[Directions] Out of the data below, copy every line with the string "desulfurase".

(Records from a data collection)

Sulfur relay system - Priestia flexa
KEGG pathway bfx04122
Organism: Priestia flexa (Prokaryotes > Bacteria > Bacilli > Priestia)
Class: Genetic Information Processing > Folding, sorting and degradation

Ubiquitin and ubiquitin-like proteins (Ubls) are signalling messengers that control many cellular functions, such as cell proliferation, apoptosis, and DNA repair. It is suggested that Ub-protein modification evolved from prokaryotic sulfurtransfer systems. Molybdenum cofactor (Moco) and thiamin are sulfur-containing cofactors whose biosynthesis includes a key sulfur transfer step that uses unique sulfur carrier proteins, MoaD and ThiS. Ubiquitin, MoaD, and ThiS are all structurally related proteins whose C-termini are activated through adenylation by homologous E1-like enzymes. s2T biosynthesis may share similar chemistry with Moco and thiamin synthesis. In Saccharomyces cerevisiae, Urm1 and Uba4 function as part of a ubl protein conjugation system, though they have sequence homology to bacterial sulfur-transfer enzymes and the ability to function in sulfur transfer.

## Interactions and regulation (reference wiring, genes placed by orthology)
- Key: -> activation, -| inhibition, => induced expression, =| repressed expression, --- binding, -+- dissociation, ..> indirect effect, -/- lost interaction, ... state change.
- BC359_04475 [iscS]/BC359_03715 [iscS]/BC359_04635 [iscS] -> BC359_10905 [tusA]/BC359_10930 [tusA]
- BC359_04475 [iscS]/BC359_03715 [iscS]/BC359_04635 [iscS] -> BC359_03720 [thiI]
- BC359_03720 [thiI] --- BC359_17765 [thiF]
- BC359_17775 [thiS] -> BC359_17765 [thiF]

## Genes
- BC359_04475: cysteine desulfurase [K04487; EC 2.8.1.7]
- BC359_03715: cysteine desulfurase [K04487; EC 2.8.1.7]
- BC359_04635: cysteine desulfurase NifS [K04487; EC 2.8.1.7]
- BC359_10905: hypothetical protein [K04085; EC 2.8.1.-]
- BC359_10930: hypothetical protein [K04085; EC 2.8.1.-]
- BC359_04640: tRNA 2-thiouridine(34) synthase MnmA [K00566; EC 2.8.1.13]
- BC359_03720: tRNA 4-thiouridine(8) synthase ThiI [K03151; EC 2.8.1.4]
- BC359_17775: thiamine biosynthesis protein ThiS [K03154]
- BC359_17765: thiamine biosynthesis protein MoeB [K03148; EC 2.7.7.73]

[Task result]
- BC359_04475: cysteine desulfurase [K04487; EC 2.8.1.7]
- BC359_03715: cysteine desulfurase [K04487; EC 2.8.1.7]
- BC359_04635: cysteine desulfurase NifS [K04487; EC 2.8.1.7]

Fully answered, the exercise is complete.